Des décideurs politiques (régulateurs/superviseurs), des acteurs et investisseurs du secteur privé se sont réunis en juin 2010 à Dakar pour promouvoir l’inclusion financière en Afrique francophone à travers la banque la distance. Pour en savoir plus, cliquez ici.

 

 

Au cours des dix années passées, les décideurs politiques africains ont marqué des progrès considérables en matière de réglementation et supervision des institutions de microfinance. Cette évolution intervient à un moment où en sus de leurs préoccupations traditionnelles d’assurer la stabilité et sécurité, les régulateurs dans beaucoup de pays doivent jongler avec plusieurs priorités y compris la consolidation de banques peu performantes, l’arrivée de nouveaux acteurs et forces telles que les institutions financières non bancaires (IFNB) et le m-banking, et la réforme des banques publiques (banques postales ou caisses d’épargne par exemple).

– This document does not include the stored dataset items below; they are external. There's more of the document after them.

# CPC020 VCAP 24H-BRD-K79390395-10.0

Organism: Homo sapiens
Source: Enrichr library LINCS L1000 Chem Pert
Set type: genes differentially expressed after treatment with a drug or compound
Resource: https://clue.io/

Up-regulated or higher (13):
- ADCK2 (aarF domain containing kinase 2)
- ARHGEF10 (Rho guanine nucleotide exchange factor 10)
- CASKIN2 (CASK interacting protein 2)
- CLEC16A (C-type lectin domain containing 16A)
- CLN3 (CLN3 lysosomal/endosomal transmembrane protein, battenin)
- EPB41L1 (erythrocyte membrane protein band 4.1 like 1)
- GNL3L (G protein nucleolar 3 like)
- KCNK1 (potassium two pore domain channel subfamily K member 1)
- LHX1 (LIM homeobox 1)
- LPGAT1 (lysophosphatidylglycerol acyltransferase 1)
- POLD4 (DNA polymerase delta 4, accessory subunit)
- PTK2B (protein tyrosine kinase 2 beta)
- SOX11 (SRY-box transcription factor 11)

Down-regulated or lower (11):
COG7 ARHGAP22 ADAM17 KIR3DL1 CFLAR ADAP1 BCKDHB NRTN ASB4 ANXA2P2 APBA1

L’Afrique sub-saharienne se divise en plusieurs unions régionales, qui ont toutes une influence sur l’élaboration de cadres réglementaires nationaux. L’Union monétaire et économique de l’Afrique de l’Ouest (UEMOA, 8 pays) et la Communauté économique et monétaire de l’Afrique centrale (CEMAC, 6 pays) ont des monnaies communes et la circulation libre de biens et de personnes à l’intérieur de leurs frontières. La Communauté de développement de l’Afrique australe (SADC, 14 pays) et la Communauté de l’Afrique de l’Est (EAC, 5 pays) encourage la coopération et l’intégration régionale mais ne disposent pas encore de monnaie commune ou de banque centrale comme il est le cas en zones UEMOA ou CEMAC. Ces unions offrent la possibilité d’harmoniser et de rationaliser la réglementation et supervision du secteur financier. Cependant, beaucoup de pays ne font pas partie de ces unions, et même au sein des unions, les priorités nationales doivent être gérées prudemment.

Les gouvernements de l’Afrique sub-saharienne s’intéressent de plus en plus à la réglementation de la microfinance. De nombreux pays ont incorporé la microfinance aux lois régissant le secteur bancaire ou les IFNB, ou encore élaboré des lois ou réglementations spécifiques aux IMF. Depuis 2002, 22 pays ont adopté des lois sur la microfinance, y compris cinq pays (Kenya, Zambie, Burundi, Afrique du Sud et Tanzanie) en 2006 seulement. Des projets de législation sont en cours dans quatre autres pays pour lesquels il s’agirait d’un premier cadre réglementaire pour la microfinance. En outre, dix-sept pays ont adopté des stratégies nationales pour la microfinance.

Cependant les autorités doivent faire face à nombreux défis, y compris des systèmes de reporting peu fiables dans les IMF, un manque de transparence financière et une multitude de petites structures communautaires décentralisées. De plus, les superviseurs bancaires dans nombreux pays signalent une capacité limitée et un besoin de soutien et formation supplémentaire.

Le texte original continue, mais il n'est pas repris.